Digging for Treasure

Group_of_Gun_Dogs_from_1915

Gun dogs: in Dogs of All Nations (W.E. Mason, 1915)

While mystery fiction has quite a few dog-related series, none of them were set in a boarding kennel at the time Deadly Ties was published. Makes a great setting with plenty of characters coming and going—and dogs, of course!

The kennel becomes the physical “anchor” for the book, and for the entire series. As the series opens, kennel owner and dog trainer Maggie Porter is focused on attracting clients and getting the kennel up and running. Her opening coincides with the Merchants’ League’s latest campaign to promote tourism. It’s a new twist on a folktale: business leaders have created a regional “Treasures of the Ozarks” marketing campaign to encourage tourism. The world of business loves tag lines and slogans, and my fictional business leaders are no different. In the story, some clever PR person christens Waterside Kennels  “the newest treasure of the Ozarks.”

And here’s where I should confess: although I’m fascinated by Ozark myths and legends, I didn’t rush right out and buy a metal detector when I first heard the tales about buried treasure. I will tell you, though, that meeting  historian and folklorist Mr. Philip Steele fired up my imagination. With his encouragement, I began plotting a series of books that will include regional folktales and superstitions.

As I researched the old tales, I discovered a great many folks are convinced that treasure really exists, and they’re determined to find it.
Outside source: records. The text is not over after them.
iYL1228 strain model iKP_SP1188: Arginine and Proline Metabolism
Organism: Klebsiella pneumoniae strain iKP_SP1188
36 reactions and 42 genes.

1. Acetylornithine deacetylase, EC 3.5.1.14, 3.5.1.16
   N2-Acetyl-L-ornithine + H2O → Acetate + Ornithine  (cytosol)
   Genes: KPSP_04598

2. Ornithine carbamoyltransferase, EC 2.1.3.3
   Carbamoyl phosphate + Ornithine ⇌ L-Citrulline + H+ + Phosphate  (cytosol)
   Genes: KPSP_03041

3. Argininosuccinate synthase, EC 6.3.4.5
   L-Aspartate + ATP C10H12N5O13P3 + L-Citrulline → AMP C10H12N5O7P + N(omega)-(L-Arginino)succinate + H+ + Diphosphate  (cytosol)
   Genes: KPSP_02323 or KPSP_04601

4. Argininosuccinate lyase, EC 4.3.2.1
   N(omega)-(L-Arginino)succinate ⇌ L-Arginine + Fumarate  (cytosol)
   Genes: KPSP_02323 or KPSP_04601

5. Arginine succinyltransferase, EC 2.3.1.109
   L-Arginine + Succinyl-CoA → CoA + H+ + N2-Succinyl-L-arginine  (cytosol)
   Genes: KPSP_01802 or KPSP_01990

6. Succinylarginine dihydrolase, EC 3.5.3.23
   2 H2O + 2 H+ + N2-Succinyl-L-arginine → CO2 + 2 Ammonium + N2-Succinyl-L-ornithine  (cytosol)
   Genes: KPSP_01992 or KPSP_01804

7. Succinylornithine transaminase, EC 2.6.1.81
   2-Oxoglutarate + N2-Succinyl-L-ornithine → L-Glutamate + N2-Succinyl-L-glutamate 5-semialdehyde  (cytosol)
   Genes: KPSP_04362 or KPSP_01989 or KPSP_01801

8. N-acetylglutamate synthase, EC 2.3.1.1
   Acetyl-CoA + L-Glutamate → N-Acetyl-L-glutamate + CoA + H+  (cytosol)
   Genes: KPSP_01507

9. Acetylglutamate kinase, EC 2.7.2.8
   N-Acetyl-L-glutamate + ATP C10H12N5O13P3 → N-Acetyl-L-glutamyl 5-phosphate + ADP C10H12N5O10P2  (cytosol)
   Genes: KPSP_04600

10. N-acetyl-g-glutamyl-phosphate reductase, EC 1.2.1.38
   N-Acetyl-L-glutamate 5-semialdehyde + NADP+ + Phosphate ⇌ N-Acetyl-L-glutamyl 5-phosphate + H+ + NADPH  (cytosol)
   Genes: KPSP_04599

11. Acetylornithine transaminase, EC 2.6.1.11
   N2-Acetyl-L-ornithine + 2-Oxoglutarate ⇌ N-Acetyl-L-glutamate 5-semialdehyde + L-Glutamate  (cytosol)
   Genes: KPSP_04362 or KPSP_01989 or KPSP_01801

12. N-acetylornithine deacetylase
   N-Acetyl-L-glutamate 5-semialdehyde + H2O → Acetate + L-Glutamate 5-semialdehyde  (cytosol)
   Genes: KPSP_04598

13. L-glutamate 5-semialdehyde dehydratase (spontaneous)
   L-Glutamate 5-semialdehyde → 1-Pyrroline-5-carboxylate + H2O + H+  (cytosol)
   Genes: KPN_SPONT

14. 1-pyrroline-5-carboxylate dehydrogenase, EC 1.2.1.88, 1.5.1.12
   1-Pyrroline-5-carboxylate + 2 H2O + NAD+ → L-Glutamate + H+ + NADH  (cytosol)
   Genes: KPSP_04509

15. Glutamate 5-kinase, EC 2.7.2.11
   ATP C10H12N5O13P3 + L-Glutamate → ADP C10H12N5O10P2 + L-Glutamate 5-phosphate  (cytosol)
   Genes: KPSP_04737

16. Glutamate-5-semialdehyde dehydrogenase, EC 1.2.1.41
   L-Glutamate 5-phosphate + H+ + NADPH → L-Glutamate 5-semialdehyde + NADP+ + Phosphate  (cytosol)
   Genes: KPSP_04738

17. Pyrroline-5-carboxylate reductase, EC 1.5.1.2
   1-Pyrroline-5-carboxylate + 2 H+ + NADPH → NADP+ + L-Proline  (cytosol)
   Genes: KPSP_00045

18. Proline dehydrogenase, EC 1.5.-.-, 1.5.99.8
   FAD + L-Proline → 1-Pyrroline-5-carboxylate + FADH2 + H+  (cytosol)
   Genes: KPSP_04509

19. Succinylglutamic semialdehyde dehydrogenase, EC 1.2.1.71
   H2O + NAD+ + N2-Succinyl-L-glutamate 5-semialdehyde → 2 H+ + NADH + N2-Succinyl-L-glutamate  (cytosol)
   Genes: KPSP_01803

20. Succinylglutamate desuccinylase, EC 3.5.1.96
   H2O + N2-Succinyl-L-glutamate → L-Glutamate + Succinate  (cytosol)
   Genes: KPSP_01805 or KPSP_01993

21. Ornithine Decarboxylase, EC 4.1.1.17
   H+ + Ornithine → CO2 + Putrescine  (cytosol)
   Genes: KPSP_01349

22. Putrescine Transaminase, EC 2.6.1.29, 2.6.1.82
   2-Oxoglutarate + Putrescine → 4-Aminobutanal + L-Glutamate  (cytosol)
   Genes: KPSP_02391

23. Aminobutyraldehyde dehydrogenase, EC 1.2.1.-, 1.2.1.19, 1.2.1.3
   4-Aminobutanal + H2O + NAD+ → 4-Aminobutanoate + 2 H+ + NADH  (cytosol)
   Genes: KPSP_01073

24. 4-aminobutyrate transaminase, EC 2.6.1.19
   4-Aminobutanoate + 2-Oxoglutarate → L-Glutamate + Succinic semialdehyde  (cytosol)
   Genes: KPSP_04451 or KPSP_01783

25. Succinate-semialdehyde dehydrogenase (NADP), EC 1.2.1.16, 1.2.1.79
   H2O + NADP+ + Succinic semialdehyde → 2 H+ + NADPH + Succinate  (cytosol)
   Genes: KPSP_04452 or KPSP_03351

26. Spermidine synthase, EC 2.5.1.16
   S-Adenosylmethioninamine + Putrescine → 5-Methylthioadenosine + H+ + Spermidine  (cytosol)
   Genes: KPSP_02531

27. Methylthioadenosine nucleosidase, EC 3.2.2.16, 3.2.2.9
   5-Methylthioadenosine + H2O → 5-Methylthio-D-ribose + Adenine  (cytosol)
   Genes: KPSP_02578

28. Glutathionylspermidine synthetase, EC 6.3.1.8, 6.3.1.9
   ATP C10H12N5O13P3 + Reduced glutathione + Spermidine → ADP C10H12N5O10P2 + Glutathionylspermidine + H+ + Phosphate  (cytosol)
   Genes: KPSP_01335

29. Glutathionylspermidine amidase, EC 3.5.1.-, 3.5.1.78
   Glutathionylspermidine + H2O → Reduced glutathione + Spermidine  (cytosol)
   Genes: KPSP_01335

30. Spermidine acetyltransferase, EC 2.3.1.57
   Acetyl-CoA + Spermidine → N1-Acetylspermidine + CoA + H+  (cytosol)
   Genes: KPSP_04338

31. Spermidine acetyltransferase (N8), EC 2.3.1.57, 2.6.1.29
   Acetyl-CoA + Spermidine → CoA + H+ + N8-Acetylspermidine  (cytosol)
   Genes: KPSP_04338

32. Adenosylmethionine decarboxylase, EC 4.1.1.50
   S-Adenosyl-L-methionine + H+ → S-Adenosylmethioninamine + CO2  (cytosol)
   Genes: KPSP_02530

33. Agmatinase, EC 3.5.3.11
   Agmatine + H2O → Putrescine + Urea CH4N2O  (cytosol)
   Genes: KPSP_01376

34. Aminopeptidase (pro-gly)
   H2O + L-Prolinylglycine → Glycine + L-Proline  (cytosol)
   Genes: KPSP_04231 or KPSP_00543 or KPSP_04433 or KPSP_03047

35. Arginine decarboxylase, EC 4.1.1.19
   L-Arginine + H+ → Agmatine + CO2  (periplasm)
   Genes: KPSP_01375

36. Carbamoyl-phosphate synthase (glutamine-hydrolysing), EC 6.3.5.5
   2 ATP C10H12N5O13P3 + L-Glutamine + H2O + Bicarbonate → 2 ADP C10H12N5O10P2 + Carbamoyl phosphate + L-Glutamate + 2 H+ + Phosphate  (cytosol)
   Genes: KPSP_03235 or KPSP_03234

Genes: KPSP_04451, KPSP_01783, KPSP_01073, KPSP_04600, KPSP_01507, KPSP_04598, KPSP_04362, KPSP_01989, KPSP_01801, KPSP_02530, KPSP_01376, KPSP_04599, KPSP_04231, KPSP_00543, KPSP_04433, KPSP_03047, KPSP_01375, KPSP_02323, KPSP_04601, KPSP_01802, KPSP_01990, KPSP_03235, KPSP_03234, KPN_SPONT, KPSP_04738, KPSP_04737, KPSP_01335, KPSP_02578, KPSP_03041, KPSP_01349, KPSP_04509, KPSP_00045, KPSP_02391, KPSP_01992, KPSP_01804, KPSP_01805, KPSP_01993, KPSP_01803, KPSP_04338, KPSP_02531, KPSP_04452, KPSP_03351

Others are just as convinced that the treasure talks are pure fiction, and are heartily sick of treasure hunters trespassing on their lands. Since many of those trespassers like to cut fences and dig holes—which they leave unfilled for some unlucky wanderer to fall into—I can certainly appreciate the landowners’ perspective, and I’ve taken care to alter some of the details I was given. That hasn’t stopped some from demanding more information. At one signing, a reader approached with a copy of the book in one hand and a map in the other, and wanted me to mark the location of the silver mentioned in the story!

I’ve also discovered that treasure hunting seems a recession-proof occupation. Since I started researching this series back in the late 1990s, I continue to see the topic of treasure active in online discussions. Even now the forums frequented by coin collectors have posts debating the best places now to use their metal detectors in their quest for Indian silver, Spanish gold, or Civil War relics.

One of the most active sites appears to be TreasureNet, with most participants passionate about metal detecting. That’s where I first came across the Treasure Hunter’s Code of Ethics. (Who knew?) You can find the code posted wherever you buy metal detectors; while the language might vary  from one site to the next, the key principles remain the same. It’s too bad the trespassing treasure hunters won’t abide by the Code.

The treasure hunters’ forums are full of tales and superstitions. And when a tale leads to a “find” that’s enough to keep them searching for more. And so the legends live on, and folktales are passed along, from one generation to the next, keeping the old tales alive. What’s truth? What’s not? Find the right mix, and you have a story waiting to be told.